SECURITIES AND EXCHANGE COMMISSION
WASHINGTON, D.C. 20549
Pursuant To Section 13 or 15 (d) of the Securities Exchange Act of 1934
Date of Report (date of earliest event reported):
JANUARY 18, 2011
Greystone Logistics, Inc.
(Exact name of registrant as specified in its charter)
1613 E. 15th, Tulsa, Oklahoma 74120
(Address of principal executive offices) (Zip Code)
(Registrant’s telephone number, including area code)
(Former name or former address, if changed since last report)
Check the appropriate box below if the Form 8-K filing is intended to simultaneously satisfy the filing obligation of the registrant under any of the following provisions (see General Instruction A.2. below):
o Written communications pursuant to Rule 425 under the Securities Act (17 CFR 230.425)
o Soliciting material pursuant to Rule 14a-12 under the Exchange Act (17 CFR 240.14a-12)
o Pre-commencement communications pursuant to Rule 14d-2(b) under the Exchange Act (17 CFR 240.14d-2(b))
o Pre-commencement communications pursuant to Rule 13e-4(c) under the Exchange Act (17 CFR 240.13e-4(c))
Item 1.01. Entry into a Material Definitive Agreement.

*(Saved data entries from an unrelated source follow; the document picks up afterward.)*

Pathway: Arginine biosynthesis - Aeromonas hydrophila AH10
KEGG pathway ahi00220
Organism: Aeromonas hydrophila AH10 (Prokaryotes > Bacteria > other Gammaproteobacteria > Aeromonas)
Class: Metabolism > Amino acid metabolism

[Ornithine biosynthesis, glutamate => ornithine (module M00028, complete in this genome)]
1. L-Glutamate => N-Acetyl-L-glutamate. Acetyl-CoA + L-Glutamate <=> CoA + N-Acetyl-L-glutamate (R00259, EC 2.3.1.1). Catalysed by amino-acid N-acetyltransferase: VU14_08885.
2. N-Acetyl-L-glutamate => N-Acetyl-L-glutamate 5-phosphate. ATP + N-Acetyl-L-glutamate <=> ADP + N-Acetyl-L-glutamate 5-phosphate (R02649, EC 2.7.2.8). Catalysed by acetylglutamate kinase: VU14_19520.
3. N-Acetyl-L-glutamate 5-phosphate => N-Acetyl-L-glutamate 5-semialdehyde. N-Acetyl-L-glutamate 5-semialdehyde + Orthophosphate + NADP+ <=> N-Acetyl-L-glutamate 5-phosphate + NADPH + H+ (R03443, EC 1.2.1.38). Catalysed by N-acetyl-gamma-glutamyl-phosphate reductase: VU14_19525.
4. N-Acetyl-L-glutamate 5-semialdehyde => N-Acetylornithine. N-Acetylornithine + 2-Oxoglutarate <=> N-Acetyl-L-glutamate 5-semialdehyde + L-Glutamate (R02283, EC 2.6.1.11). Catalysed by acetylornithine/N-succinyldiaminopimelate aminotransferase: VU14_05755.
5. N-Acetylornithine => L-Ornithine. N-Acetylornithine + H2O <=> Acetate + L-Ornithine (R00669, EC 3.5.1.16). Catalysed by acetylornithine deacetylase: VU14_19530.

[Arginine biosynthesis, ornithine => arginine (module M00844, complete in this genome)]
1. Carbamoyl phosphate + L-Ornithine => L-Citrulline. Carbamoyl phosphate + L-Ornithine <=> Orthophosphate + L-Citrulline (R01398, EC 2.1.3.3). Catalysed by ornithine carbamoyltransferase: VU14_01210, VU14_19515.
2. L-Citrulline + L-Aspartate => N-(L-Arginino)succinate. ATP + L-Citrulline + L-Aspartate <=> AMP + Diphosphate + N-(L-Arginino)succinate (R01954, EC 6.3.4.5). Catalysed by argininosuccinate synthase: VU14_19510.
3. N-(L-Arginino)succinate => L-Arginine + Fumarate. N-(L-Arginino)succinate <=> Fumarate + L-Arginine (R01086, EC 4.3.2.1). Catalysed by argininosuccinate lyase: VU14_19505.

[Ornithine-ammonia cycle (module M00978, partly present)]
1. Ammonia => L-Glutamine. ATP + L-Glutamate + Ammonia <=> ADP + Orthophosphate + L-Glutamine (R00253, EC 6.3.1.2). Catalysed by glutamine synthetase: VU14_00965, glnA (VU14_21105).
2. L-Glutamine => Carbamoyl phosphate. 2 ATP + L-Glutamine + HCO3- + H2O <=> 2 ADP + Orthophosphate + L-Glutamate + Carbamoyl phosphate (R00575, EC 6.3.5.5). Catalysed by carbamoyl-phosphate synthase large subunit: carB (VU14_08115); carbamoyl-phosphate synthase small subunit: VU14_08110.
3. Carbamoyl phosphate => L-Citrulline. Reaction R01398 (VU14_01210, VU14_19515), as in step 1 of module M00844.
4. L-Citrulline => N-(L-Arginino)succinate. Reaction R01954 (VU14_19510), as in step 2 of module M00844.
5. N-(L-Arginino)succinate => L-Arginine. Reaction R01086 (VU14_19505), as in step 3 of module M00844.
6. L-Arginine => CO2 + Ammonia. Reaction R13308. No gene of this genome is placed on this step.

[Further reactions]
N-Acetyl-L-citrulline => L-Citrulline. N-Acetyl-L-citrulline + H2O <=> Acetate + L-Citrulline (R09107, EC 3.5.1.16). Catalysed by acetylornithine deacetylase: VU14_19530.
L-Glutamate <=> Ammonia. L-Glutamate + NAD+ + H2O <=> 2-Oxoglutarate + Ammonia + NADH + H+ (R00243, EC 1.4.1.2). Catalysed by glutamate dehydrogenase: VU14_11480.
Ammonia <=> Carbamoyl phosphate. ATP + Ammonia + HCO3- <=> ADP + Carbamoyl phosphate + H2O (R00150, EC 2.7.2.2). Catalysed by carbamate kinase: VU14_01205, VU14_07105, VU14_10215.
L-Glutamate <=> Ammonia. L-Glutamate + NADP+ + H2O <=> 2-Oxoglutarate + Ammonia + NADPH + H+ (R00248, EC 1.4.1.4). Catalysed by glutamate dehydrogenase (NADP+): VU14_14435.
L-Arginine <=> L-Citrulline. L-Arginine + H2O <=> L-Citrulline + Ammonia (R00552, EC 3.5.3.6). Catalysed by arginine deiminase: VU14_01200.
L-Glutamine => Ammonia. L-Glutamine + H2O <=> L-Glutamate + Ammonia (R00256, EC 3.5.1.2, 6.3.5.5). Catalysed by glutaminase: VU14_04320; carbamoyl-phosphate synthase large subunit: carB; carbamoyl-phosphate synthase small subunit: VU14_08110.
2-Oxoglutarate => L-Glutamate. L-Alanine + 2-Oxoglutarate <=> Pyruvate + L-Glutamate (R00258, EC 2.6.1.2). Catalysed by alanine-synthesizing transaminase: VU14_08615.
2-Oxoglutarate => L-Glutamate. L-Aspartate + 2-Oxoglutarate <=> Oxaloacetate + L-Glutamate (R00355, EC 2.6.1.1). Catalysed by aspartate aminotransferase: VU14_07815.

[Modules complete in this genome]
Ornithine biosynthesis, glutamate => ornithine (M00028)
Arginine biosynthesis, ornithine => arginine (M00844)
sucrose degradation VII (sucrose 3-dehydrogenase) in Enterococcus faecalis
Subsystem of KB1 (AGStecher/OMM12-Resource), a genome-scale metabolic model of Enterococcus faecalis. It holds 3 reactions and 1 gene.

reaction | equation | compartment | EC | gene rule | PMID
ATP:D-fructose 6-phosphotransferase | ATP + D-Fructose → H+ + ADP + D-fructose-6-phosphate | cytosol | 2.7.1.4 | QQR11911_1 | -
ATP:D-fructose 6-phosphotransferase | ATP + D-Fructose → H+ + ADP + 6-O-phosphonato-beta-D-fructofuranose | cytosol | 2.7.1.4 | QQR11911_1 | -
ATP:D-fructose 6-phosphotransferase | ATP + FRUCTOSE → H+ + ADP + 6-O-phosphonato-beta-D-fructofuranose | cytosol | 2.7.1.4 | QQR11911_1 | -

On January 18, 2011 (the “Effective Date”), Greystone Real Estate, L.L.C., an Oklahoma limited liability company (“Greystone Real Estate”), and Greystone Manufacturing, L.L.C., an Oklahoma limited liability company (“Greystone Manufacturing”), entered into a Real Property Sale and Lease Agreement (the “Contract”). Greystone Real Estate is owned by Warren F. Kruger, President and Chief Executive Officer of the registrant as well as a member of the Board of Directors of the registrant, and Robert B. Rosene, Jr., a member of the Board of Directors of the registrant. Greystone Manufacturing is a wholly-owned subsidiary of the registrant. The Contract calls for Greystone Manufacturing to sell its approximately 60,000 square foot manufacturing facility located in Bettendorf, Iowa and the real estate on which such facility is located (collectively, the “Facility”) to Greystone Real Estate for a purchase price of $2,700,000.00 (the “Purchase Price”) and, upon such sale, for Greystone Real Estate to lease the Facility to Greystone Manufacturing for a period of 120 months at a monthly rental rate of $20,133.33. The sale was effective as of the Effective Date. The Purchase Price is payable as follows: (a) $1,341,463.58 to be paid on the Effective Date by Greystone Real Estate to Greystone Plastics, Inc. on behalf of Greystone Manufacturing in order to pay off the loan from Greystone Plastics, Inc. to Greystone Manufacturing that financed Greystone Manufacturing’s purchase of the Facility, (b) $658,536.42 to be paid in cash on the Effective Date by Greystone Real Estate to Greystone Manufacturing, and (c) $700,000.00 to be paid by Greystone Real Estate to Greystone Manufacturing pursuant to a promissory note with an interest rate of 5% per annum and all principal and accrued interest thereon being due on April 18, 2011. In addition, the Contract (y) provides Greystone Manufacturing with the option to purchase the Facility during the term of the Contract at a price equal to the fair market value thereof, and (z) calls for Greystone Manufacturing to be responsible for taxes, utilities, maintenance and insurance with respect to the Facility. The Contract also contains warranty, indemnification and other provisions that are customary in such types of agreements.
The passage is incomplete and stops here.